**ASSIGNED TASK:** With the line containing "165. phytyl ester" as the start and the line containing "166. phytyl ester" as the end, transcribe that span of the entries below exactly, including both.

**DATA PROVIDED:**
Content starts

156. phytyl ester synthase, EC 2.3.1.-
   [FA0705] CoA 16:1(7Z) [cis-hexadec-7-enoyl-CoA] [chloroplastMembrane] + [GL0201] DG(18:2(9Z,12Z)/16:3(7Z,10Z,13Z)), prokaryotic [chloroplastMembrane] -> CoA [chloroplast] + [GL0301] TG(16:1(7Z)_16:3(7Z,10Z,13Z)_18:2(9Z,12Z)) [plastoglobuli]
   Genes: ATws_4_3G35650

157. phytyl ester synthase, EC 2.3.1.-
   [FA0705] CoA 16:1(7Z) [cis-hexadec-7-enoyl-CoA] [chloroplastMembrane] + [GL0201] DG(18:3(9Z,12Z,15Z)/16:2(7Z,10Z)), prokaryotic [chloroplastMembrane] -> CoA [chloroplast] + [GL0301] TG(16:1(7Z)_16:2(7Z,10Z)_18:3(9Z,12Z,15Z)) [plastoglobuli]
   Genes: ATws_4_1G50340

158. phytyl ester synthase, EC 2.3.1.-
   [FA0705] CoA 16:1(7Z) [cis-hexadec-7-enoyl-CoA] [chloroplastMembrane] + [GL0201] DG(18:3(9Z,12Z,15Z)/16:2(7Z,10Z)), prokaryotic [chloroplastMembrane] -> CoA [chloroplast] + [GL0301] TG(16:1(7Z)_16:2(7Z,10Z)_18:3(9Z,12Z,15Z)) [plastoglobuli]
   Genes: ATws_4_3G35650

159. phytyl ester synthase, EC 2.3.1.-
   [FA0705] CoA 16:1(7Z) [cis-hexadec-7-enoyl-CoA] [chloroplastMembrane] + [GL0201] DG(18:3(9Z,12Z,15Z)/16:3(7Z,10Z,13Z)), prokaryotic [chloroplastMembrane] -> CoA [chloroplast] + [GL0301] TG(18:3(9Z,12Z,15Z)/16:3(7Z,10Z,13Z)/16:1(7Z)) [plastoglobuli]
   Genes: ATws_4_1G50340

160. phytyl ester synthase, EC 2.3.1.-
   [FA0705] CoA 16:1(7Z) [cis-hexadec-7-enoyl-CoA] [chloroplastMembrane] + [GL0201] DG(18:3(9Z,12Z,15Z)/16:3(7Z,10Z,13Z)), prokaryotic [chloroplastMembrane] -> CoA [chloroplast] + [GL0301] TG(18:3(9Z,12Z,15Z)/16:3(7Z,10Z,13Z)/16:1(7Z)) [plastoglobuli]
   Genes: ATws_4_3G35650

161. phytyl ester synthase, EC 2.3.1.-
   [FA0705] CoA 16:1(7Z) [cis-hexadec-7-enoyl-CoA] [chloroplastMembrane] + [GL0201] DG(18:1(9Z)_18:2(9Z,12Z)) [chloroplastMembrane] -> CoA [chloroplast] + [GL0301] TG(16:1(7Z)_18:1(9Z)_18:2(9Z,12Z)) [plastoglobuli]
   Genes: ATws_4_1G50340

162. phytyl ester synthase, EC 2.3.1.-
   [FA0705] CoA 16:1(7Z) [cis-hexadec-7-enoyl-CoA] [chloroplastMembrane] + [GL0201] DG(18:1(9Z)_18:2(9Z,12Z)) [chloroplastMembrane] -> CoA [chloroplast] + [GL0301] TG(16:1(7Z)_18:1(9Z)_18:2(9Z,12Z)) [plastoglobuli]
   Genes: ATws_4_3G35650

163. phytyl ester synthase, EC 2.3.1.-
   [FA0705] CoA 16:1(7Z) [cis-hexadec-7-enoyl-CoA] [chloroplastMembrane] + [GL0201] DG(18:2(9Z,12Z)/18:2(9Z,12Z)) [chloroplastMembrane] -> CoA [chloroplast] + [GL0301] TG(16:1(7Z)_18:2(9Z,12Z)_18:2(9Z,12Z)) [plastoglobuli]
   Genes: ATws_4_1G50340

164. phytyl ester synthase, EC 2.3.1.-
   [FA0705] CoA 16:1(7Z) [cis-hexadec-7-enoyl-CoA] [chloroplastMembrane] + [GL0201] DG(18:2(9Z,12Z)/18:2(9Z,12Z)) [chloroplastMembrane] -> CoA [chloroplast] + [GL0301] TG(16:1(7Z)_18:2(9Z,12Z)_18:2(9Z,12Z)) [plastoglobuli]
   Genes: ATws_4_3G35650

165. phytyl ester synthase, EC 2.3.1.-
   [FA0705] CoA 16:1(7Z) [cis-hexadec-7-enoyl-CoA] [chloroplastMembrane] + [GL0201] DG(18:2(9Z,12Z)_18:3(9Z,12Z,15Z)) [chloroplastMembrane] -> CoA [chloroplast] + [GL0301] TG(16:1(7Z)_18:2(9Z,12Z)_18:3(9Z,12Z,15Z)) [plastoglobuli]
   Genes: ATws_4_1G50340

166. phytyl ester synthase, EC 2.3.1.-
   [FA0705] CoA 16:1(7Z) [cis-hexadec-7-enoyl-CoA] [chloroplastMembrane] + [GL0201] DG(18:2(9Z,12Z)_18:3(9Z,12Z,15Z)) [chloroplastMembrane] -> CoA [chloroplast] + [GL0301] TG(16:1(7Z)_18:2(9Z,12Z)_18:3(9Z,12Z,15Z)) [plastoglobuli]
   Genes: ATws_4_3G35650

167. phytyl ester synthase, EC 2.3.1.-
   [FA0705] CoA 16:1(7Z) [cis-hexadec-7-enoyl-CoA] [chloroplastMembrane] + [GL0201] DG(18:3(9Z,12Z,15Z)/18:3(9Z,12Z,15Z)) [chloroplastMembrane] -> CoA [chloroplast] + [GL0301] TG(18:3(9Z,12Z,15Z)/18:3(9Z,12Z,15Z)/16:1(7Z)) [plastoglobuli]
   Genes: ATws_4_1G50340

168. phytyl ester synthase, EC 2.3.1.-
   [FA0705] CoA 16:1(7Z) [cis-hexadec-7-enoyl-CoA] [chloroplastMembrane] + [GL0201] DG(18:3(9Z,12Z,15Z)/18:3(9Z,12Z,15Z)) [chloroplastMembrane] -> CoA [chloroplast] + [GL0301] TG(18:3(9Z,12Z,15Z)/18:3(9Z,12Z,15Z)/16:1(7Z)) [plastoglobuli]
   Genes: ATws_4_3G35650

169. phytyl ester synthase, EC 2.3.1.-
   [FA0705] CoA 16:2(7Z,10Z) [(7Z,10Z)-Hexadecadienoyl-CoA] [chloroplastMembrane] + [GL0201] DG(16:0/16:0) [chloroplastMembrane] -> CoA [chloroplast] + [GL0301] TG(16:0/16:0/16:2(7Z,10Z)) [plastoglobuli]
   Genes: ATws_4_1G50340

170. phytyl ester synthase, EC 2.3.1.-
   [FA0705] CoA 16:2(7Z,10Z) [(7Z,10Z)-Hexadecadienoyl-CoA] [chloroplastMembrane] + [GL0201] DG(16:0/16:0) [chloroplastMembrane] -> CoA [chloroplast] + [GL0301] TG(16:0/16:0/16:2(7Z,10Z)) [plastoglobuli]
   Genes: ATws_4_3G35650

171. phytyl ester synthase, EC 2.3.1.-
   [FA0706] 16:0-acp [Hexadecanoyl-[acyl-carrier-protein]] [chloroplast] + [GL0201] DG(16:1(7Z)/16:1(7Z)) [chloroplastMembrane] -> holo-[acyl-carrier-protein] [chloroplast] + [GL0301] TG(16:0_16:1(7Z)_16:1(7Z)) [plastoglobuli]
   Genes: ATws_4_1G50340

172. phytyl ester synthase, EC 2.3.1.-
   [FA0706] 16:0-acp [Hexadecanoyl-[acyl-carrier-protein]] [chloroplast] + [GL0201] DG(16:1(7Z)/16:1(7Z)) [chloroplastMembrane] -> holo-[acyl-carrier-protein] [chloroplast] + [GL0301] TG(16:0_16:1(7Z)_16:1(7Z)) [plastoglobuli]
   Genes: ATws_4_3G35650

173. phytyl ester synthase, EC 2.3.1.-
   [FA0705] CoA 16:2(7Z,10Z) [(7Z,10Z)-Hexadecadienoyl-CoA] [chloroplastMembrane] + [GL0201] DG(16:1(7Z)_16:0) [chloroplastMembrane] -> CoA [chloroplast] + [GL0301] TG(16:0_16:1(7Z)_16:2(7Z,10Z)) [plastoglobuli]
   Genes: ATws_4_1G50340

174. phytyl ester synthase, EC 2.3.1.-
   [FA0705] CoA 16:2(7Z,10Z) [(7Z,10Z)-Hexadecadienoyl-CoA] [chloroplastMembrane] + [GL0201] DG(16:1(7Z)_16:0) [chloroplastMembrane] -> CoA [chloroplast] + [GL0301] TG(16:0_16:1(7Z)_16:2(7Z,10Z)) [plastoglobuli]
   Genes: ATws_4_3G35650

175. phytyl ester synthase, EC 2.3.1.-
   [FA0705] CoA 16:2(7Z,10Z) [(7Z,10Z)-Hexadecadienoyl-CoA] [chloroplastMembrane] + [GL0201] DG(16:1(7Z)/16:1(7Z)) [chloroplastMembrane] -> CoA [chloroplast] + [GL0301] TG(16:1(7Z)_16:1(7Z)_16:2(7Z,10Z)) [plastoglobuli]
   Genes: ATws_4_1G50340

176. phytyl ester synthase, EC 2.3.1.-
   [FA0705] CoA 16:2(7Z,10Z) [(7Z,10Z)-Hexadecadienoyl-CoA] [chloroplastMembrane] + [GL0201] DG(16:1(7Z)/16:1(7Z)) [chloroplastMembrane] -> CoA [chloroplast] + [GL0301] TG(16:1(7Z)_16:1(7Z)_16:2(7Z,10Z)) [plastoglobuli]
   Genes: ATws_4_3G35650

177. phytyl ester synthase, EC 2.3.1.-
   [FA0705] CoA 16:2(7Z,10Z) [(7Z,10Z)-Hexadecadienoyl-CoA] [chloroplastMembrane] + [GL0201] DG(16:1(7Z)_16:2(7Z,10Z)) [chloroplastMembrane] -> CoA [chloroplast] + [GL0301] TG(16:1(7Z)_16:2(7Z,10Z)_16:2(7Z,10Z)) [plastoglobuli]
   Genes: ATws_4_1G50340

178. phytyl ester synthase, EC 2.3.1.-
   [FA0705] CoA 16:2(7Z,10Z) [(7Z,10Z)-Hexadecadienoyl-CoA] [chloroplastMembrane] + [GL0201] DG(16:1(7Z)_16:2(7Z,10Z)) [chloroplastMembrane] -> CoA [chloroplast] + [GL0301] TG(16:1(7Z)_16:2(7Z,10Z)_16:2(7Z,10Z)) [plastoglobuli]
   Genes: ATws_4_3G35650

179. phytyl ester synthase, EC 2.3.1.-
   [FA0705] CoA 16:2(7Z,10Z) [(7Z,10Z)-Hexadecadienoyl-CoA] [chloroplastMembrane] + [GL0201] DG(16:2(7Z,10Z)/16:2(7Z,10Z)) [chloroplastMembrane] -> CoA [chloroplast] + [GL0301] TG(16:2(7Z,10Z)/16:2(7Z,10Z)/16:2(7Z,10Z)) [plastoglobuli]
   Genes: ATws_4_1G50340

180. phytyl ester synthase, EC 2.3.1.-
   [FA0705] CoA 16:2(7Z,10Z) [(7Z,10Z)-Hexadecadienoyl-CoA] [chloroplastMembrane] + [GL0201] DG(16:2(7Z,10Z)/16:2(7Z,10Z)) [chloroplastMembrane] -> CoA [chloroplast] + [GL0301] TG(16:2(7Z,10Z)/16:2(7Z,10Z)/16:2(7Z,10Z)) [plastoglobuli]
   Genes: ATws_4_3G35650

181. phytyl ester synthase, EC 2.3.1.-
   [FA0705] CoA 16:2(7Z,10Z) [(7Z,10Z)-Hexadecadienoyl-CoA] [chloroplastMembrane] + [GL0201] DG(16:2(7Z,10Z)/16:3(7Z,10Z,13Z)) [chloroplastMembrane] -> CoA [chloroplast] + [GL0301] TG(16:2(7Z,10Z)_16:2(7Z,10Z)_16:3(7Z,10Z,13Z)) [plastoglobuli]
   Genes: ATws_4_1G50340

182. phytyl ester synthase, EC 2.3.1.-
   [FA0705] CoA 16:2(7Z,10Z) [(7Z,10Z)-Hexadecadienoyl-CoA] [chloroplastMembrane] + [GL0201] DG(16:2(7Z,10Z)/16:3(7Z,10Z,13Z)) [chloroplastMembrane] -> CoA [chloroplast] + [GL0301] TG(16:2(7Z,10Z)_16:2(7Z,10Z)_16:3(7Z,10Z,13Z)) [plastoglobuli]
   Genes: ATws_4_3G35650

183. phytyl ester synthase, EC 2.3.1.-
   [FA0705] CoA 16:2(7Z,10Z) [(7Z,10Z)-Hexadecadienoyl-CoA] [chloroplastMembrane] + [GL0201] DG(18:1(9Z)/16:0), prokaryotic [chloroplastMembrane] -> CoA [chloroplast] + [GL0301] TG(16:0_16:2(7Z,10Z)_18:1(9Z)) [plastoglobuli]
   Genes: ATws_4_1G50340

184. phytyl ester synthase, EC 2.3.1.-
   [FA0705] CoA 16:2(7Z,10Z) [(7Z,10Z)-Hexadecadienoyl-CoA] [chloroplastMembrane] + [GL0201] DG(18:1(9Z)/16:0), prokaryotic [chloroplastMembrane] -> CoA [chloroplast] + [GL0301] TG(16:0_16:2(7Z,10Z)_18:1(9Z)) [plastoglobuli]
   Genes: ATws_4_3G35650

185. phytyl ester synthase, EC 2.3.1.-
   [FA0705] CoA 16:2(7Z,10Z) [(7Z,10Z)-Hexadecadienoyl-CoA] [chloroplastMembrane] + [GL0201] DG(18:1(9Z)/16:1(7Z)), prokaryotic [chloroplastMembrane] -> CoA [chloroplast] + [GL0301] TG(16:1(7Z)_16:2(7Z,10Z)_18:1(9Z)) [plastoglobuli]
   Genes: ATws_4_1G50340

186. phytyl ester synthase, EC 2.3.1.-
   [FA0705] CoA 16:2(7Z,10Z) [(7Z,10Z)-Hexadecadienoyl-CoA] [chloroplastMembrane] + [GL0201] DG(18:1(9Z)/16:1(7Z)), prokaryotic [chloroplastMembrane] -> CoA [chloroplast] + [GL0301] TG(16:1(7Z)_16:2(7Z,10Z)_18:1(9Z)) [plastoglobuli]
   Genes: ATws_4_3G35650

Content ends

**SOLUTION:**
165. phytyl ester synthase, EC 2.3.1.-
   [FA0705] CoA 16:1(7Z) [cis-hexadec-7-enoyl-CoA] [chloroplastMembrane] + [GL0201] DG(18:2(9Z,12Z)_18:3(9Z,12Z,15Z)) [chloroplastMembrane] -> CoA [chloroplast] + [GL0301] TG(16:1(7Z)_18:2(9Z,12Z)_18:3(9Z,12Z,15Z)) [plastoglobuli]
   Genes: ATws_4_1G50340

166. phytyl ester synthase, EC 2.3.1.-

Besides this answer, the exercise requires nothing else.